Source: Rummagene, which extracts columns of genes from supplementary tables. Genes are given as human symbols even where the study used another organism, and not in the table's order.

Genes (5): RXRA CYP27B1 VDR RXRB CYP24A1
Column: v1.xml-Table_3-Gene

Paper: PMC3589750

++++++

## WHAT TO DO
For every line in the data above that holds "Genes", return the line itself.

## OUTPUT FOR THIS EXERCISE
Source: Rummagene, which extracts columns of genes from supplementary tables. Genes are given as human symbols even where the study used another organism, and not in the table's order.
Genes (5): RXRA CYP27B1 VDR RXRB CYP24A1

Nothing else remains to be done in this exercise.